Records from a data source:
# Phvul.011G042600 targets

Organism: Phaseolus vulgaris
Source: PlantRegMap
Method: promoter scan with the factor's binding motif, no further support

Genes with the motif in their promoter (601):
Phvul.008G155600, Phvul.001G249000, Phvul.006G189900, Phvul.009G226700, Phvul.009G023400, Phvul.002G282100, Phvul.007G210800, Phvul.002G194700, Phvul.003G289300, Phvul.001G189500, Phvul.011G002600, Phvul.003G190800, Phvul.007G002800, Phvul.001G134300, Phvul.002G331900, Phvul.003G199500, Phvul.005G150500, Phvul.010G109600, Phvul.009G092500, Phvul.008G013400, Phvul.003G289700, Phvul.009G041000, Phvul.002G254600, Phvul.006G029700, Phvul.008G204400,
Phvul.011G112200, Phvul.001G101200, Phvul.006G096700, Phvul.001G220500, Phvul.005G074700, Phvul.008G251500, Phvul.008G227900, Phvul.008G206500, Phvul.005G142500, Phvul.005G083200, Phvul.001G242600, Phvul.001G042200, Phvul.005G156900, Phvul.010G078200, Phvul.009G121500, Phvul.001G148900, Phvul.002G330600, Phvul.005G145000, Phvul.005G138200, Phvul.002G215400, Phvul.002G010900, Phvul.006G210200, Phvul.003G136900, Phvul.007G146400, Phvul.008G158600,
Phvul.009G087400, Phvul.001G261500, Phvul.009G189600, Phvul.003G107600, Phvul.011G015700, Phvul.003G009400, Phvul.007G124100, Phvul.001G211400, Phvul.002G328300, Phvul.006G069600, Phvul.004G071000, Phvul.009G174200, Phvul.003G006000, Phvul.003G092100, Phvul.010G133500, Phvul.001G128500, Phvul.009G148600, Phvul.011G140200, Phvul.009G022400, Phvul.008G265700, Phvul.006G149000, Phvul.003G189700, Phvul.002G083100, Phvul.011G115600, Phvul.002G074200,
Phvul.010G164900, Phvul.010G057100, Phvul.003G126300, Phvul.001G198100, Phvul.008G147400, Phvul.005G116700, Phvul.009G023200, Phvul.001G061600, Phvul.007G116500, Phvul.005G141500, Phvul.003G151400, Phvul.005G045600, Phvul.003G161900, Phvul.008G003900, Phvul.009G206800, Phvul.007G057900, Phvul.008G260000, Phvul.009G225800, Phvul.011G034100, Phvul.009G155000, Phvul.010G022200, Phvul.006G099600, Phvul.010G033900, Phvul.009G239300, Phvul.004G099900,
Phvul.002G273700, Phvul.010G025600, Phvul.003G224000, Phvul.009G118000, Phvul.006G021200, Phvul.002G318600, Phvul.002G226800, Phvul.003G168000, Phvul.008G010300, Phvul.002G133600, Phvul.003G162000, Phvul.003G009300, Phvul.008G184100, Phvul.010G002100, Phvul.008G117800, Phvul.007G086800, Phvul.009G234400, Phvul.003G246700, Phvul.001G152900, Phvul.006G199700, Phvul.005G180400, Phvul.008G183800, Phvul.001G071900, Phvul.003G284100, Phvul.006G192100,
Phvul.011G155800, Phvul.006G115900, Phvul.011G006100, Phvul.007G179800, Phvul.009G020200, Phvul.003G113800, Phvul.008G218300, Phvul.004G089500, Phvul.003G189100, Phvul.007G079100, Phvul.003G130000, Phvul.008G189100, Phvul.003G130900, Phvul.002G057100, Phvul.001G172800, Phvul.003G051700, Phvul.003G065300, Phvul.003G036000, Phvul.009G019500, Phvul.005G003700, Phvul.008G052100, Phvul.007G248100, Phvul.007G180800, Phvul.005G109000, Phvul.003G172000,
Phvul.007G061500, Phvul.005G075200, Phvul.007G146700, Phvul.010G068800, Phvul.003G234300, Phvul.003G132100, Phvul.010G071500, Phvul.002G277500, Phvul.010G159600, Phvul.002G281800, Phvul.003G117100, Phvul.005G020100, Phvul.009G102000, Phvul.007G234300, Phvul.006G218700, Phvul.002G132700, Phvul.011G083000, Phvul.007G168100, Phvul.004G058400, Phvul.003G250800, Phvul.001G025700, Phvul.002G174900, Phvul.001G105700, Phvul.006G168100, Phvul.011G132800,
Phvul.006G003500, Phvul.007G133300, Phvul.004G127500, Phvul.010G096300, Phvul.007G121200, Phvul.010G136600, Phvul.007G259400, Phvul.002G027100, Phvul.007G026400, Phvul.006G070600, Phvul.011G149800, Phvul.004G158300, Phvul.002G001900, Phvul.003G058900, Phvul.008G238400, Phvul.001G132200, Phvul.008G028400, Phvul.002G008200, Phvul.011G057300, Phvul.004G174900, Phvul.007G039500, Phvul.010G036000, Phvul.011G132100, Phvul.001G067800, Phvul.003G195900,
Phvul.004G121300, Phvul.009G146400, Phvul.002G023700, Phvul.006G016300, Phvul.001G175900, Phvul.002G216200, Phvul.003G203100, Phvul.005G128100, Phvul.001G152400, Phvul.006G019000, Phvul.003G193700, Phvul.011G004700, Phvul.011G116900, Phvul.008G263700, Phvul.003G063900, Phvul.003G183700, Phvul.005G157400, Phvul.007G002600, Phvul.009G114900, Phvul.008G134800, Phvul.001G247000, Phvul.001G135200, Phvul.002G184000, Phvul.003G193100, Phvul.003G175400,
Phvul.006G049900, Phvul.003G133700, Phvul.010G100800, Phvul.010G005200, Phvul.001G093300, Phvul.011G022600, Phvul.010G064300, Phvul.005G045500, Phvul.002G065500, Phvul.002G243500, Phvul.011G083500, Phvul.010G060600, Phvul.004G144400, Phvul.006G208800, Phvul.002G263200, Phvul.011G177700, Phvul.003G048600, Phvul.009G016700, Phvul.003G037000, Phvul.007G033300, Phvul.004G162200, Phvul.010G006600, Phvul.004G051100, Phvul.009G073500, Phvul.007G080900,
Phvul.002G150800, Phvul.010G081500, Phvul.002G089200, Phvul.003G094800, Phvul.003G021400, Phvul.011G119800, Phvul.005G020200, Phvul.009G041600, Phvul.009G080800, Phvul.006G147700, Phvul.004G062100, Phvul.004G155900, Phvul.002G113900, Phvul.009G047200, Phvul.008G287000, Phvul.007G186000, Phvul.009G123400, Phvul.009G209500, Phvul.006G179800, Phvul.001G210400, Phvul.003G145300, Phvul.011G134500, Phvul.004G158100, Phvul.007G221200, Phvul.011G122200,
Phvul.009G163000, Phvul.006G102200, Phvul.007G188200, Phvul.001G041600, Phvul.008G014500, Phvul.001G047000, Phvul.003G189600, Phvul.003G190300, Phvul.004G109000, Phvul.007G146800, Phvul.009G004300, Phvul.005G102400, Phvul.006G023900, Phvul.001G048900, Phvul.006G170000, Phvul.003G204500, Phvul.007G212300, Phvul.008G186400, Phvul.009G126700, Phvul.009G178500, Phvul.008G211700, Phvul.004G171100, Phvul.004G016700, Phvul.003G153000, Phvul.009G262100,
Phvul.001G079300, Phvul.011G062500, Phvul.005G080300, Phvul.011G147800, Phvul.004G022300, Phvul.005G180300, Phvul.001G242400, Phvul.009G228700, Phvul.007G279800, Phvul.003G247600, Phvul.009G100200, Phvul.008G181200, Phvul.006G001700, Phvul.002G096300, Phvul.009G159300, Phvul.006G008800, Phvul.011G166200, Phvul.007G021500, Phvul.001G171800, Phvul.003G099100, Phvul.010G081300, Phvul.001G159200, Phvul.008G219200, Phvul.005G083400, Phvul.008G201600,
Phvul.002G019000, Phvul.009G042000, Phvul.003G259500, Phvul.007G031900, Phvul.007G010000, Phvul.011G122600, Phvul.003G288200, Phvul.005G111900, Phvul.004G059800, Phvul.001G133400, Phvul.003G017800, Phvul.005G059400, Phvul.003G089700, Phvul.002G101900, Phvul.003G231100, Phvul.006G184700, Phvul.008G101800, Phvul.008G060200, Phvul.009G084200, Phvul.004G156900, Phvul.006G162100, Phvul.007G192700, Phvul.002G196600, Phvul.003G254100, Phvul.005G158700,
Phvul.002G038600, Phvul.011G182400, Phvul.005G155500, Phvul.007G191600, Phvul.009G084000, Phvul.004G158000, Phvul.007G102600, Phvul.008G124600, Phvul.009G092800, Phvul.011G061300, Phvul.010G115800, Phvul.009G046400, Phvul.009G015400, Phvul.008G040200, Phvul.011G151600, Phvul.002G023600, Phvul.004G151000, Phvul.005G155100, Phvul.002G039100, Phvul.001G190100, Phvul.007G267300, Phvul.011G006800, Phvul.001G206000, Phvul.001G151200, Phvul.001G132600,
Phvul.004G014300, Phvul.002G220200, Phvul.004G124200, Phvul.006G170300, Phvul.001G176300, Phvul.008G039100, Phvul.011G168100, Phvul.001G149900, Phvul.001G015200, Phvul.009G217400, Phvul.008G267000, Phvul.003G179600, Phvul.007G167800, Phvul.004G152100, Phvul.003G269600, Phvul.006G108000, Phvul.008G133500, Phvul.009G217300, Phvul.002G058400, Phvul.001G067400, Phvul.010G008800, Phvul.008G261200, Phvul.005G127100, Phvul.008G288000, Phvul.003G275100,
Phvul.008G163200, Phvul.002G062800, Phvul.011G189300, Phvul.003G095500, Phvul.006G125900, Phvul.009G135200, Phvul.011G009000, Phvul.006G029800, Phvul.006G156300, Phvul.011G020700, Phvul.006G018400, Phvul.005G181900, Phvul.003G086400, Phvul.002G100100, Phvul.010G026800, Phvul.009G090600, Phvul.009G081100, Phvul.001G096900, Phvul.007G179500, Phvul.008G075200, Phvul.006G043100, Phvul.005G174600, Phvul.003G238600, Phvul.003G018000, Phvul.009G158000,
Phvul.001G083000, Phvul.009G229700, Phvul.008G287100, Phvul.008G263900, Phvul.007G174000, Phvul.010G000600, Phvul.011G058400, Phvul.001G125400, Phvul.006G153600, Phvul.011G157500, Phvul.002G196400, Phvul.005G097700, Phvul.003G181800, Phvul.011G106700, Phvul.009G024300, Phvul.011G147400, Phvul.007G150500, Phvul.010G142900, Phvul.008G178600, Phvul.006G210000, Phvul.008G247000, Phvul.008G219700, Phvul.001G034100, Phvul.002G169800, Phvul.004G129900,
Phvul.001G084200, Phvul.008G138500, Phvul.007G073400, Phvul.003G285700, Phvul.006G025000, Phvul.007G029300, Phvul.007G095100, Phvul.005G101300, Phvul.009G122300, Phvul.001G027700, Phvul.006G028700, Phvul.005G178400, Phvul.003G191600, Phvul.007G107100, Phvul.001G219800, Phvul.001G188000, Phvul.005G178300, Phvul.002G254400, Phvul.010G042800, Phvul.010G007000, Phvul.009G215000, Phvul.001G074400, Phvul.009G241200, Phvul.009G165300, Phvul.011G176700,
Phvul.007G088400, Phvul.006G073700, Phvul.010G091000, Phvul.006G120200, Phvul.006G206100, Phvul.003G047200, Phvul.010G029200, Phvul.008G258200, Phvul.001G134400, Phvul.005G136800, Phvul.004G143400, Phvul.002G006500, Phvul.006G068600, Phvul.002G184200, Phvul.007G026600, Phvul.006G211100, Phvul.006G133700, Phvul.001G031700, Phvul.008G043400, Phvul.005G168100, Phvul.011G034400, Phvul.003G012000, Phvul.008G168700, Phvul.003G294500, Phvul.001G131500,
Phvul.008G147100, Phvul.002G153100, Phvul.006G057600, Phvul.009G007300, Phvul.009G128200, Phvul.008G216800, Phvul.004G122600, Phvul.005G153600, Phvul.004G084900, Phvul.001G197800, Phvul.001G064000, Phvul.008G176900, Phvul.008G112600, Phvul.007G136800, Phvul.001G079600, Phvul.008G196600, Phvul.005G090100, Phvul.004G158200, Phvul.010G129300, Phvul.007G118400, Phvul.004G124400, Phvul.005G115000, Phvul.009G154600, Phvul.008G191900, Phvul.001G162700,
Phvul.003G016900, Phvul.006G119800, Phvul.004G041800, Phvul.003G197300, Phvul.002G237100, Phvul.011G178400, Phvul.011G175200, Phvul.006G013100, Phvul.002G173900, Phvul.009G106300, Phvul.009G260400, Phvul.011G019600, Phvul.004G002000, Phvul.002G035000, Phvul.007G007400, Phvul.011G172300, Phvul.011G177800, Phvul.001G061400, Phvul.009G069200, Phvul.009G156400, Phvul.001G249100, Phvul.004G102200, Phvul.002G256200, Phvul.003G169800, Phvul.005G169700,
Phvul.008G122600, Phvul.010G161700, Phvul.007G161100, Phvul.011G144100, Phvul.006G086600, Phvul.007G022500, Phvul.005G162300, Phvul.002G089000, Phvul.008G016500, Phvul.009G215100, Phvul.004G089200, Phvul.009G007600, Phvul.009G207500, Phvul.005G093500, Phvul.002G037400, Phvul.002G083500, Phvul.010G121300, Phvul.005G038100, Phvul.009G017500, Phvul.008G281800, Phvul.006G159900, Phvul.011G085500, Phvul.003G031700, Phvul.005G142000, Phvul.007G230400,
Phvul.009G136500, Phvul.002G169200, Phvul.007G273700, Phvul.004G064200, Phvul.001G068800, Phvul.001G084800, Phvul.006G142300, Phvul.004G043100, Phvul.009G057800, Phvul.003G158100, Phvul.008G273400, Phvul.002G093900, Phvul.001G104500, Phvul.005G165100, Phvul.007G261100, Phvul.001G165200, Phvul.002G169700, Phvul.006G160200, Phvul.008G230600, Phvul.011G085400, Phvul.008G025600, Phvul.001G026600, Phvul.006G093500, Phvul.002G263800, Phvul.001G089200,
Phvul.002G304700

Requirement:
Go through the entries and filter for lines holding the word "promoter"; copy each match.

Answer section:
Method: promoter scan with the factor's binding motif, no further support
Genes with the motif in their promoter (601):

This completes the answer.